_REQUIRED ACTION_. Look through the entries below. Report each line that has the word "ribonucleoside" in it.

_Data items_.
One subsystem of Gut microbiome atlas model msp_0031, a genome-scale metabolic model of Bacteroides stercoris (metagenomic species pangenome msp_0031): 16 reactions.
The model file names no subsystems; reactions are grouped by the subsystem or pathway that their identifiers have in BiGG, VMH, KEGG or MetaCyc.

- H2O + NAD → AMP + Nicotinamide ribonucleotide in the cytosol. NAD+ phosphohydrolase (EC 3.6.1.22, 3.6.1.9), no gene assigned.
- ATP + Nicotinamide ribonucleotide ⇌ NAD + PPi in the cytosol. ATP:nicotinamide-nucleotide adenylyltransferase (EC 2.7.7.1, 2.7.7.18), no gene assigned.
- H2O + Nicotinamide ribonucleotide → NH3 + Nicotinate ribonucleotide in the cytosol. Nicotinamide-D-ribonucleotide amidohydrolase (EC 3.5.1.42), no gene assigned.
- PPi + Nicotinate ribonucleotide ⇌ H+ + PRPP + Niacin in the cytosol. Nicotinate D-ribonucleotide:pyrophosphate phosphoribosyltransferase (EC 2.4.2.11), no gene assigned.
- CO2 + PPi + Nicotinate ribonucleotide ⇌ 2 H+ + PRPP + Quinolinate in the cytosol. Nicotinate-nucleotide:pyrophosphate phosphoribosyltransferase (EC 2.4.2.19), no gene assigned.
- Phosphate + Nicotinate D-ribonucleoside ⇌ Niacin + Ribose 1-phosphate in the cytosol. Nicotinate D-ribonucleoside:orthophosphate ribosyltransferase (EC 2.4.2.1), no gene assigned.
- Phosphate + N-Ribosylnicotinamide ⇌ Nicotinamide + Ribose 1-phosphate in the cytosol. N-Ribosylnicotinamide:orthophosphate ribosyltransferase (EC 2.4.2.1), no gene assigned.
- H2O + Nicotinamide → NH3 + Niacin in the cytosol. Nicotinamide amidohydrolase (EC 3.5.1.19), no gene assigned.
- ATP + Nicotinate ribonucleotide ⇌ PPi + Deamido-NAD in the cytosol. ATP:nicotinamide-nucleotide adenylyltransferase (EC 2.7.7.1, 2.7.7.18), no gene assigned.
- H2O + ATP + L-Glutamine + Deamido-NAD → NAD + PPi + AMP + L-Glutamate in the cytosol. Deamido-NAD+:L-glutamine amido-ligase (AMP-forming) (EC 6.3.5.1), no gene assigned.
- H2O + Deamido-NAD → AMP + Nicotinate ribonucleotide in the cytosol. Deamino-NAD+ nucleotidohydrolase (EC 3.6.1.9, 3.6.1.22), no gene assigned.
- H2O + Nicotinate ribonucleotide → Phosphate + H+ + Nicotinate D-ribonucleoside in the cytosol. Nicotinate D-ribonucleotide phosphohydrolase (EC 3.1.3.5), no gene assigned.
- H2O + Nicotinamide ribonucleotide → Phosphate + H+ + N-Ribosylnicotinamide in the cytosol. Nicotinamide ribonucleotide phosphohydrolase (EC 3.1.3.5), no gene assigned.
- ATP + NAD → NADP + ADP in the cytosol. ATP:NAD+ 2'-phosphotransferase (EC 2.7.1.23), no gene assigned.
- O2 + L-Aspartate → H2O2 + H+ + Iminoaspartate in the cytosol. L-aspartate oxidase (EC 1.4.3.16), no gene assigned.
- Glycerone-phosphate + Iminoaspartate → 2 H2O + Phosphate + H+ + Quinolinate in the cytosol. quinolinate synthase (EC 2.5.1.72), no gene assigned.

Subsystem: Nicotinate and nicotinamide metabolism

_OUTPUT FOR THIS EXERCISE_.
- Phosphate + Nicotinate D-ribonucleoside ⇌ Niacin + Ribose 1-phosphate in the cytosol. Nicotinate D-ribonucleoside:orthophosphate ribosyltransferase (EC 2.4.2.1), no gene assigned.
- H2O + Nicotinate ribonucleotide → Phosphate + H+ + Nicotinate D-ribonucleoside in the cytosol. Nicotinate D-ribonucleotide phosphohydrolase (EC 3.1.3.5), no gene assigned.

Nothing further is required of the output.